There is a ubiquitous fact that one day each and every thing which has life, have to surrender itself to eternity but human being is keenly desirous to live an unending life or life as long as can be. To save life and reduce pain from human life medical science has reached to a revolution in the sphere of organ replacement. Organ transplantation is the moving of an organ from one body to another or from a donor site to another location on the person's own body, to replace the recipient's damaged or absent organ. Organs that can be transplanted are the heart, kidneys, lungs, pancreas, intestine, and thymus. There is a worldwide shortage of organs available for transplantation, yet commercial trade in human organs was at one point illegal in all countries except Iran. Transplantation raises a number of bioethical issues, including the definition of death, when and how consent should be given for an organ to be transplanted, and payment for organs for transplantation. Other ethical issues include transplantation tourism and more broadly the socio-economic context in which organ procurement or transplantation may occur. A particular problem is organ trafficking.
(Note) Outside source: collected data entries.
MNXR172423: reaction in the MetaNetX namespace

Reaction: PRAS40 (MNXM1099896) + phosphate (MNXM9) = PRAS40p (MNXM1099898)
Not balanced or not checked.
Compounds:
- PRAS40 (MNXM1099896; sabiorkM:30437)
- phosphate (MNXM9; chebi:43474), HO4P, charge -2, SMILES [H]OP(=O)([O-])[O-]
- PRAS40p (MNXM1099898; sabiorkM:30440)

The same reaction in each source database:
- SABIO-RK 14577: PRAS40p = Phosphate + PRAS40
- Shouchella clausii (strain KSM-K16) (Alkalihalobacillus clausii): rlmH, Ribosomal RNA large subunit methyltransferase H (Q5WAI7; by sequence model)
- Sinorhizobium fredii (strain NBRC 101917 / NGR234): rlmH, Ribosomal RNA large subunit methyltransferase H (C3M9Y4; by sequence model)
- Sinorhizobium medicae (strain WSM419) (Ensifer medicae): rlmH, Ribosomal RNA large subunit methyltransferase H (A6UDW1; by sequence model)
- Sodalis glossinidius (strain morsitans): rlmH, Ribosomal RNA large subunit methyltransferase H (Q2NUV2; by sequence model)
- Solibacter usitatus (strain Ellin6076): rlmH, Ribosomal RNA large subunit methyltransferase H (Q01UR1; by sequence model)
- Solidesulfovibrio magneticus (strain ATCC 700980 / DSM 13731 / RS-1) (Desulfovibrio magneticus): rlmH, Ribosomal RNA large subunit methyltransferase H (C4XSX5; by sequence model)
- Sorangium cellulosum (strain So ce56) (Polyangium cellulosum (strain So ce56)): rlmH, Ribosomal RNA large subunit methyltransferase H (A9GVS4; by sequence model)
- Sphingopyxis alaskensis (strain DSM 13593 / LMG 18877 / RB2256) (Sphingomonas alaskensis): rlmH, Ribosomal RNA large subunit methyltransferase H (Q1GVM5; by sequence model)
- Staphylococcus aureus: rlmH, Ribosomal RNA large subunit methyltransferase H (P0C1V0; by sequence model)
- Staphylococcus aureus (strain COL): rlmH, Ribosomal RNA large subunit methyltransferase H (P0C949; by sequence model)
- Staphylococcus aureus (strain JH1): rlmH, Ribosomal RNA large subunit methyltransferase H (A6TXH4; by sequence model)
- Staphylococcus aureus (strain JH9): rlmH, Ribosomal RNA large subunit methyltransferase H (A5INR5; by sequence model)
- Staphylococcus aureus (strain MRSA252): rlmH, Ribosomal RNA large subunit methyltransferase H (Q6GKS1; by sequence model)
- Staphylococcus aureus (strain MSSA476): rlmH, Ribosomal RNA large subunit methyltransferase H (Q6GD66; by sequence model)
- Staphylococcus aureus (strain MW2): rlmH, Ribosomal RNA large subunit methyltransferase H (Q8NYX2; by sequence model)
- Staphylococcus aureus (strain Mu3 / ATCC 700698): rlmH, Ribosomal RNA large subunit methyltransferase H (A7WWR5; by sequence model)
- Staphylococcus aureus (strain Mu50 / ATCC 700699): rlmH, Ribosomal RNA large subunit methyltransferase H (P0A0N6; by sequence model)
- Staphylococcus aureus (strain N315): rlmH, Ribosomal RNA large subunit methyltransferase H (P0A0N7; by sequence model)
- Staphylococcus aureus (strain NCTC 8325 / PS 47): rlmH, Ribosomal RNA large subunit methyltransferase H (Q2G252; by sequence model)
- Staphylococcus aureus (strain Newman): rlmH, Ribosomal RNA large subunit methyltransferase H (A6QD63; by sequence model)
- Staphylococcus aureus (strain USA300 / TCH1516): rlmH, Ribosomal RNA large subunit methyltransferase H (A8YYU7; by sequence model)
- Staphylococcus aureus (strain USA300): rlmH, Ribosomal RNA large subunit methyltransferase H (Q2FKN2; by sequence model)
- Staphylococcus aureus (strain bovine RF122 / ET3-1): rlmH, Ribosomal RNA large subunit methyltransferase H (Q2YUP7; by sequence model)
- Staphylococcus carnosus (strain TM300): rlmH, Ribosomal RNA large subunit methyltransferase H (B9DID6; by sequence model)
- Staphylococcus epidermidis (strain ATCC 12228 / FDA PCI 1200): rlmH, Ribosomal RNA large subunit methyltransferase H (Q8CU83; by sequence model)
- Staphylococcus epidermidis (strain ATCC 35984 / DSM 28319 / BCRC 17069 / CCUG 31568 / BM 3577 / RP62A): rlmH, Ribosomal RNA large subunit methyltransferase H (Q5HK23; by sequence model)
- Staphylococcus haemolyticus (strain JCSC1435): rlmH, Ribosomal RNA large subunit methyltransferase H (Q4LAJ3; by sequence model)
- Staphylococcus hominis: rlmH, Ribosomal RNA large subunit methyltransferase H (Q8VUW1; by sequence model)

 India, which seems to be at the middle of much of the red market trade, having the unique and unfortunate combination of huge population, massive poverty, widespread corruption, ineffectual bureaucracies, enormous wealth discrepancy, and a post-colonial relationship with the west whose legacy is a set of trade routes and relationships for everything from articulated skeletons (dug up by grave-robbers who terrorize whole villages) to human hair. Currently, the international community has also not responded adequately to the problem of organ trafficking. Legal provisions exist prohibiting this crime, but, where there are provisions, there are often weak enforcement policies and few prosecutions.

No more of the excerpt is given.